The shoulder, in fact, is the hot zone for fall.  There is nothing so erotic as bare shoulders revealed by a precariously positioned neckline like Givenchy’s suggestively interlocking black ruffles.  Something as sweet as ruffles now have a new context, subverting all traditional connotations of froth and frivolity.  At Chloé, the neckline of an embroidered organza tunic insouciantly slides down one shoulder to banish all notions that the wearer is a blushing flower.  In red carpet or ballroom mode, the bare shoulder is the perfect counterpoint to huge, fluffy skirts at Alexander McQueen and architectural severity at Roksanda Ilincic.

The Return Of The Suit

Just like pants, the suit is also back with a vengeance.  It’s sharp, fitted and shiny at Jean Paul Gaultier, hourglass perfect at Louis Vuitton, and more edgy in leather at Yohji Yamamoto.   For a less traditional power take, why not break the suit the way Nicolas Ghesquiere mixes opposing patterns and textures or Olivier Theysken’s contrast of a rough wool jacket over satin pants at Nina Ricci?  At Yves Saint Laurent, Stefano Pilati’s tweed jacket was geometrically cut and flaring over flannel trousers.

Go Sleeveless

Perhaps a hangover from summer when the vest reigned supreme, an option for those averse to jackets and coats is to go sleeveless.  Francisco Costa’s sleeveless jacket at Calvin Klein was worn with a sheer blouse, both in black, to create the aura of the sleeve without the extra weight. He also had a double-paneled one with an illusion waistcoat.  Sleeveless coats about the length of the dress underneath were slick devices for color-blocked looks at Marni and Diane Von Furstenberg.

The White Shirt

The crisp white shirt proves a perennial classic and lifesaver during uncertain times of ANTW (Absolutely Nothing To Wear).
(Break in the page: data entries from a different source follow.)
AGORA2 Lactobacillus casei UW4: Galactose metabolism
Organism: Lactobacillus casei UW4
11 reactions and 17 genes.
Reactions are grouped by the subsystem they have in other AGORA2 strains.

1. galactose-6-phosphate isomerase, EC 5.3.1.26
   6-Phospho-D-galactose ⇌ D-Tagatose 6-phosphate  (cytoplasm)
   Genes: A3OG_RS0106740 or A3OG_RS0106735

2. Ketohexokinase (D-Tagatose)
   ATP + D-tagatose → ADP + H+ + D-Tagatose 1-phosphate  (cytoplasm)

3. D-Tagatose 1-Phosphate D-Glyceraldehyde-3-Phosphate-Lyase
   D-Tagatose 1-phosphate ⇌ Dihydroxyacetone phosphate + D-Glyceraldehyde  (cytoplasm)

4. Tagatose-bisphosphate aldolase, EC 4.1.2.40
   D-Tagatose 1,6-biphosphate ⇌ Dihydroxyacetone phosphate + Glyceraldehyde 3-phosphate  (cytoplasm)
   Genes: A3OG_RS0108640 or A3OG_RS0106730

5. 3-Ketolactose galactohydrolase
   3-Ketolactose + H2O ⇌ 3-Keto-beta-D-galactose + beta D-glucose  (cytoplasm)
   Genes: WP_004559688.1

6. b-galactosidase, EC 3.2.1.23
   H2O + Lactose → D-Galactose + D-glucose  (cytoplasm)
   Genes: WP_004559688.1 or A3OG_RS0113250 or WP_004559688.1

7. Galactokinase, EC 2.7.1.6
   ATP + D-Galactose → ADP + D-galactopyranose 1-phosphate + H+  (cytoplasm)
   Genes: WP_003601391.1 or A3OG_RS0109325

8. Galactose-1-Phosphate Uridylyltransferase, EC 2.7.7.10, 2.7.7.64
   D-galactopyranose 1-phosphate + H+ + UTP ⇌ Diphosphate + UDP-D-galactose(2-)  (cytoplasm)
   Genes: WP_003563717.1 or A3OG_RS0109315

9. UDPglucose 4-Epimerase, EC 5.1.3.2
   UDPglucose ⇌ UDP-D-galactose(2-)  (cytoplasm)
   Genes: A3OG_RS0109320 or WP_003563715.1 or A3OG_RS0101840

10. UDPglucose-Hexose-1-Phosphate Uridylyltransferase, EC 2.7.7.12
   D-galactopyranose 1-phosphate + UDPglucose ⇌ D-Glucose 1-phosphate + UDP-D-galactose(2-)  (cytoplasm)

11. UTP-Glucose-1-Phosphate Uridylyltransferase, EC 2.7.7.9
   D-Glucose 1-phosphate + H+ + UTP ⇌ Diphosphate + UDPglucose  (cytoplasm)
   Genes: A3OG_RS0113030 or WP_003603001.1 or A3OG_RS0113070 or WP_003574465.1

Genes: A3OG_RS0106740, A3OG_RS0106735, WP_003601391.1, A3OG_RS0109325, WP_003563717.1, A3OG_RS0109315, A3OG_RS0113030, WP_003603001.1, A3OG_RS0113070, WP_003574465.1, WP_004559688.1, A3OG_RS0113250, A3OG_RS0108640, A3OG_RS0106730, A3OG_RS0109320, WP_003563715.1, A3OG_RS0101840
Carbon fixation in photosynthetic organisms - Vibrio cholerae O49 1154-74
KEGG pathway vcx00710
Organism: Vibrio cholerae O49 1154-74 (Prokaryotes > Bacteria > other Gammaproteobacteria > Vibrio)
Class: Metabolism > Energy metabolism

## CAM (Crassulacean acid metabolism), dark (module M00168, complete in this genome)
1) Phosphoenolpyruvate + CO2 => Oxaloacetate. Orthophosphate + Oxaloacetate <=> H2O + Phosphoenolpyruvate + CO2 (R00345, EC 4.1.1.31). Catalysed by phosphoenolpyruvate carboxylase: VAA049_253.
2) Oxaloacetate => (S)-Malate. (S)-Malate + NAD+ <=> Oxaloacetate + NADH + H+ (R00342, EC 1.1.1.37). Catalysed by malate dehydrogenase: mdh (VAA049_3243).

## Reductive pentose phosphate cycle (Calvin cycle) (module M00165, partly present)
1) CO2 + D-Ribulose 1,5-bisphosphate => 3-Phospho-D-glycerate. Reaction R00024. No gene of this genome is placed on this step.
2) 3-Phospho-D-glycerate => 3-Phospho-D-glyceroyl phosphate. ATP + 3-Phospho-D-glycerate <=> ADP + 3-Phospho-D-glyceroyl phosphate (R01512, EC 2.7.2.3). Catalysed by phosphoglycerate kinase: VAA049_3190.
3) 3-Phospho-D-glyceroyl phosphate => D-Glyceraldehyde 3-phosphate. D-Glyceraldehyde 3-phosphate + Orthophosphate + NAD+ <=> 3-Phospho-D-glyceroyl phosphate + NADH + H+ (R01061, EC 1.2.1.12). Catalysed by glyceraldehyde 3-phosphate dehydrogenase (phosphorylating): gap (VAA049_2134), gap (VAA049_880).
4) D-Glyceraldehyde 3-phosphate <=> Glycerone phosphate (R01015, EC 5.3.1.1). Catalysed by triosephosphate isomerase (TIM): tpiA (VAA049_233).
5) D-Glyceraldehyde 3-phosphate + Glycerone phosphate => D-Fructose 1,6-bisphosphate. D-Fructose 1,6-bisphosphate <=> Glycerone phosphate + D-Glyceraldehyde 3-phosphate (R01068, EC 4.1.2.13). Catalysed by fructose-bisphosphate aldolase, class II: fbaA (VAA049_3189).
6) D-Fructose 1,6-bisphosphate => D-Fructose 6-phosphate. D-Fructose 1,6-bisphosphate + H2O <=> D-Fructose 6-phosphate + Orthophosphate (R00762, EC 3.1.3.11). Catalysed by fructose-1,6-bisphosphatase II: glpX (VAA049_217); fructose-1,6-bisphosphatase I: VAA049_352.
7) D-Fructose 6-phosphate + D-Glyceraldehyde 3-phosphate <=> D-Erythrose 4-phosphate + D-Xylulose 5-phosphate (R01067, EC 2.2.1.1). Catalysed by transketolase: tkt (VAA049_2316), tkt (VAA049_3194).
8) D-Erythrose 4-phosphate + Glycerone phosphate => Sedoheptulose 1,7-bisphosphate. Sedoheptulose 1,7-bisphosphate <=> Glycerone phosphate + D-Erythrose 4-phosphate (R01829, EC 4.1.2.13). Catalysed by fructose-bisphosphate aldolase, class II: fbaA.
9) From the product of step 7: D-Erythrose 4-phosphate + D-Fructose 6-phosphate => Sedoheptulose 7-phosphate + D-Glyceraldehyde 3-phosphate. Sedoheptulose 7-phosphate + D-Glyceraldehyde 3-phosphate <=> D-Erythrose 4-phosphate + D-Fructose 6-phosphate (R08575, EC 2.2.1.2). Catalysed by transaldolase: tal (VAA049_2317).
10) From the product of step 8: Sedoheptulose 1,7-bisphosphate => Sedoheptulose 7-phosphate. Reaction R01845. No gene of this genome is placed on this step.
11) Sedoheptulose 7-phosphate + D-Glyceraldehyde 3-phosphate <=> D-Ribose 5-phosphate + D-Xylulose 5-phosphate (R01641, EC 2.2.1.1). Catalysed by transketolase: tkt.
12) D-Ribose 5-phosphate <=> D-Ribulose 5-phosphate (R01056, EC 5.3.1.6). Catalysed by ribose 5-phosphate isomerase A: rpiA (VAA049_417).
13) From the product of step 11: D-Xylulose 5-phosphate => D-Ribulose 5-phosphate. D-Ribulose 5-phosphate <=> D-Xylulose 5-phosphate (R01529, EC 5.1.3.1). Catalysed by ribulose-phosphate 3-epimerase: rpe (VAA049_273).
14) D-Ribulose 5-phosphate => D-Ribulose 1,5-bisphosphate. ATP + D-Ribulose 5-phosphate <=> ADP + D-Ribulose 1,5-bisphosphate (R01523, EC 2.7.1.19). Catalysed by phosphoribulokinase: VAA049_285.

## Further reactions
* Oxaloacetate => Phosphoenolpyruvate. ATP + Oxaloacetate <=> ADP + Phosphoenolpyruvate + CO2 (R00341, EC 4.1.1.49). Catalysed by phosphoenolpyruvate carboxykinase (ATP): pckA (VAA049_162).
* (S)-Malate <=> Pyruvate + CO2. (S)-Malate + NADP+ <=> Pyruvate + CO2 + NADPH + H+ (R00216, EC 1.1.1.40). Catalysed by malate dehydrogenase (oxaloacetate-decarboxylating)(NADP+): VAA049_223.

## Modules complete in this genome
* CAM (Crassulacean acid metabolism), dark (M00168)
Pantoea.dispersa_26_model (LanCong07/maize): Channel-type facilitator
Organism: Pantoea dispersa
2 reactions.
The model file names no subsystems; reactions are grouped by the subsystem or pathway that their identifiers have in BiGG, VMH, KEGG or MetaCyc.

Boundary reactions, cytosol, both ways: Nitrite.
Boundary reactions, cytosol, enters the system: Zinc.
One subsystem of 1080_or_mb1_mdr_rdr_dp_mb2_lib_bz_fix (JorgeAEP/JorgeEspejel_MasterThesis), a genome-scale metabolic model of an organism or community that the file does not name: 3 reactions and 4 genes.
The model file names no subsystems; reactions are grouped by the subsystem or pathway that their identifiers have in BiGG, VMH, KEGG or MetaCyc.

1. Deamino-NAD+ nucleotidohydrolase, EC 3.6.1.22, 3.6.1.9
   Deamino-NAD+ + H2O => AMP + 2 H+ + Nicotinate D-ribonucleotide  (cytosol)
   Genes: NOCFIE_02674
   KEGG R03004; MetaNetX MNXR97624

2. Nicotinate-mononucleotide adenylyltransferase, EC 6.3.5.1
   ATP + Deamino-NAD+ + L-Glutamine + H2O => AMP + L-Glutamate + H+ + NAD+ + Diphosphate  (cytosol)
   Genes: NOCFIE_00776
   Rhea 24384, 24385; KEGG R00257; MetaNetX MNXR97678

3. Purine nucleoside phosphorylase, EC 2.4.2.1
   Phosphate + N Ribosylnicotinamide <=> H+ + Nicotinamide + Alpha-D-Ribose 1-phosphate  (cytosol)
   Genes: NOCFIE_01259 or NOCFIE_02035
   KEGG R02294; MetaNetX MNXR103048

Subsystem: NAD Metabolism
MAR05191: Fatty Acid Beta Oxidation (C16:2->C14:2), Mitochondrial | CoA + FAD + H2O + NAD+ + 7,10-Hexadecadienoyl Coenzyme A -> acetyl-CoA + FADH2 + H+ + NADH + 5,8-Tetradecadienoyl Coenzyme A | mitochondria | - | ACADVL and HADHA and HADHB | 20195903, 20490924, 17143551
MAR05357: Fatty Acid Beta Oxidation (C18:2->C18:2Oh), Mitochondrial | FAD + H2O + linoleoyl-CoA -> FADH2 + 3-Hydroxyoctadecadienoyl Coenzyme A | mitochondria | - | ACADVL and HADHA | 9510849
MAR06688: Transport of 3-Hydroxyoctadecadienoyl Coenzyme A from Mitochondria into Cytosol | 3-Hydroxyoctadecadienoyl Coenzyme A [mitochondria] <-> 3-Hydroxyoctadecadienoyl Coenzyme A [cytosol] | several | - | DBI | 20511713, 11859412, 16908521, 8001684
MAR05380: Fatty Acid Beta Oxidation (C22:5->C22:6), Mitochondrial | (4Z,7Z,10Z,13Z,16Z)-docosapentaenoyl-CoA + FAD -> FADH2 + 2,4,7,10,13,16-Docosahexenoyl Coenzyme A | mitochondria | - | ACADVL | 17374501
MAR05404: Fatty Acid Beta Oxidation (C22:6->C22:5), Mitochondrial | H+ + NADPH + 2,4,7,10,13,16-Docosahexenoyl Coenzyme A -> NADP+ + 3,7,10,13,16-Docosapentenoyl Coenzyme A | mitochondria | - | DECR1 | 7818482
MAR05383: Isomerization (C22:5), Mitochondrial | 3,7,10,13,16-Docosapentenoyl Coenzyme A -> 2,7,10,13,16-Docosapentenoyl Coenzyme A | mitochondria | - | ECI1 | 15351645
MAR05378: Fatty Acid Beta Oxidation (C22:5->C20:4), Mitochondrial | CoA + H2O + NAD+ + 2,7,10,13,16-Docosapentenoyl Coenzyme A -> acetyl-CoA + H+ + NADH + 5,8,11,14-Eicosatetraenoyl Coenzyme A | mitochondria | - | HADHA and HADHB | 20195903, 20490924, 17143551
MAR05373: Fatty Acid Beta Oxidation (C20:4->C18:4), Mitochondrial | CoA + FAD + H2O + NAD+ + 5,8,11,14-Eicosatetraenoyl Coenzyme A -> acetyl-CoA + FADH2 + H+ + NADH + 3,6,9,12-Octadecatetraenoyl Coenzyme A | mitochondria | - | ACADVL and HADHA and HADHB | 20195903, 20490924, 17143551
MAR05367: Isomerization of (C18:4), Mitochondrial | 3,6,9,12-Octadecatetraenoyl Coenzyme A -> 2,6,9,12-Octadecatetraenoyl Coenzyme A | mitochondria | - | ECI1 | 15351645
MAR05360: Fatty Acid Beta Oxidation (C18:4->C16:3), Mitochondrial | CoA + H2O + NAD+ + 2,6,9,12-Octadecatetraenoyl Coenzyme A -> acetyl-CoA + H+ + NADH + 4,7,10-Hexadecatrienoyl Coenzyme A | mitochondria | - | HADHA and HADHB | 20195903, 20490924, 17143551
MAR05408: Fatty Acid Beta Oxidation (C22:6->C22:7), Mitochondrial | (4Z,7Z,10Z,13Z,16Z,19Z)-docosahexaenoyl-CoA + FAD -> FADH2 + 2,4,7,10,13,16,19-Docosaheptenoyl Coenzyme A | mitochondria | - | ACADVL | 17374501
MAR05412: Fatty Acid Beta Oxidation (C22:7->C22:6), Mitochondrial | H+ + NADPH + 2,4,7,10,13,16,19-Docosaheptenoyl Coenzyme A -> NADP+ + 3,7,10,13,16,19-Docosahexenoyl Coenzyme A | mitochondria | - | DECR1 | 7818482
MAR05410: Isomerization (C22:6), Mitochondrial | 3,7,10,13,16,19-Docosahexenoyl Coenzyme A -> 2,7,10,13,16,19-Docosahexenoyl Coenzyme A | mitochondria | - | ECI1 | 15351645
MAR05403: Fatty Acid Beta Oxidation (C22:6->C20:5), Mitochondrial | CoA + H2O + NAD+ + 2,7,10,13,16,19-Docosahexenoyl Coenzyme A -> acetyl-CoA + H+ + NADH + 5,8,11,14,17-Eicosapentenoyl Coenzyme A | mitochondria | - | ACADVL and HADHA and HADHB | 20195903, 20490924, 17143551
MAR05376: Fatty Acid Beta Oxidation (C20:5->C18:5), Mitochondrial | CoA + FAD + H2O + NAD+ + 5,8,11,14,17-Eicosapentenoyl Coenzyme A -> acetyl-CoA + FADH2 + H+ + NADH + 3,6,9,12,15-Octadecapentenoyl Coenzyme A | mitochondria | - | ACADVL and HADHA and HADHB | 20195903, 20490924, 17143551
MAR05370: Isomerization (C18:5), Mitochondrial | 3,6,9,12,15-Octadecapentenoyl Coenzyme A -> 2,6,9,12,15-Octadecapentenoyl Coenzyme A | mitochondria | - | ECI1 | 15351645
MAR05369: Fatty Acid Beta Oxidation (C18:5->C16:4), Mitochondrial | CoA + H2O + NAD+ + 2,6,9,12,15-Octadecapentenoyl Coenzyme A -> acetyl-CoA + H+ + NADH + 4,7,10,13-Hexadecatetraenoyl Coenzyme A | mitochondria | - | ACADVL and HADHA and HADHB | 20195903, 20490924, 17143551
MAR11752: Hydrolysis of 5, 8, 11, 14, 17-Eicosapentenoylcoa to 5, 8, 11, 14, 17-Eicosapentenoic Acid | H2O + 5,8,11,14,17-Eicosapentenoyl Coenzyme A -> CoA + H+ + 5,8,11,14,17-Eicosapentenoic Acid | mitochondria | 3.1.2.2 | ACOT7 or ACOT8 or ACOT13 or ACOT2 | 11755680
MAR05428: Fatty Acid Beta Oxidation (C24:1->C22:1), Peroxisomal | (15Z)-tetracosenoyl-CoA + CoA + H2O + NAD+ + O2 -> acetyl-CoA + H+ + H2O2 + NADH + 13-Docosenoyl Coenzyme A | peroxisome | - | ACAA1 and EHHADH and HSD17B4 and ACOX1 | 20626744
MAR05377: Fatty Acid Beta Oxidation (C22:1->C20:1), Peroxisomal | CoA + H2O + NAD+ + O2 + 13-Docosenoyl Coenzyme A -> acetyl-CoA + H+ + H2O2 + NADH + 11-Eicosenoyl Coenzyme A | peroxisome | - | ACAA1 and EHHADH and HSD17B4 and ACOX1 | 20626744
MAR05372: Fatty Acid Beta Xoidation (C20:1->C18:1), Peroxisomal | CoA + H2O + NAD+ + O2 + 11-Eicosenoyl Coenzyme A -> acetyl-CoA + H+ + H2O2 + NADH + 9-Octadecenoyl Coenzyme A | peroxisome | - | ACAA1 and EHHADH and HSD17B4 and ACOX1 | 20626744, 3821403
MAR05350: Fatty Acid Beta Xoidation (C18:1->C16:1), Peroxisomal | CoA + H2O + NAD+ + O2 + 9-Octadecenoyl Coenzyme A -> acetyl-CoA + H+ + H2O2 + NADH + 7-Hexadecenoyl Coenzyme A | peroxisome | - | ACAA1 and EHHADH and HSD17B4 and ACOX1 | 10709653, 11296696, 11330072, 16766224, 3821403
MAR05189: Fatty Acid Beta Xoidation (C16:1->C14:1), Peroxisomal | CoA + H2O + NAD+ + O2 + 7-Hexadecenoyl Coenzyme A -> acetyl-CoA + H+ + H2O2 + NADH + 5-Tetradecenoyl Coenzyme A | peroxisome | - | ACAA1 and EHHADH and HSD17B4 and ACOX1 | 10709653, 11296696, 11330072, 16766224
MAR05119: Fatty Acid Beta Xoidation (C14:1->C12:1), Peroxisomal | CoA + H2O + NAD+ + O2 + 5-Tetradecenoyl Coenzyme A -> (3Z)-dodecenoyl-CoA + acetyl-CoA + H+ + H2O2 + NADH | peroxisome | - | ACAA1 and EHHADH and HSD17B4 and ACOX1 | 10709653, 11296696, 11330072, 16766224
MAR05999: Fatty Acid Beta Oxidation (C5->C5Oh), Mitochondrial | 3-methylcrotonyl-CoA + H2O -> 3-Hydroxyisovaleryl Coenzyme A | mitochondria | - | - | 8582058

The coming season’s version is big on volume and surface details.   Yves Saint Laurent’s roomy sleeves practically meld with the torso to tuck into an asymmetric high-waisted skirt while Proenza Schouler has an exaggerated bow to go with slouchy black satin pants.  Marc Jacobs’ bow is more geometric and cravat-style for a more modern look.  Comme Des Garçons uses two layers and straps it with a half-vest in black.

Layer It Lovingly

With clothes practically devoid of embellishment, layering provided subtle forms of decoration.  Dries Van Noten had a blue fur collar layered over a lilac jacket, a micro-floral print blouse in shades of orange, a green and yellow foliage print skirt, and woodland print trousers.  All minimal, almost boring pieces on their own but worn together, they created a tour-de-force layered look.  Undercover stayed with neutrals but created geometric planes and patterns, which made for a stunning layered outfit.   Rick Owens had an apocalyptic vision with layered ensembles inspired by the ’60s sculpture of Lee Bontecou.

Cut It

For some designers, if you must embellish the surface of a garment, only a cut will cut it.  Slashes were the least distracting way to decorate perfectly tailored frocks.  Giles had precision-slashed hourglass LBDs and gowns with color inserts.  Christopher Kane used stretched cord patterned like computer axonometric diagrams to simulate cuts on a dress.  The slash on the lower part of a stark black coat at Calvin Klein was quite dramatic, revealing a glittery silver dress underneath.  At Marios Schwab, models in black serpentine body-hugging Lycra wore their royal blue slashes proudly, from the hips down to their legs, like status tattoos in some tribal ritual.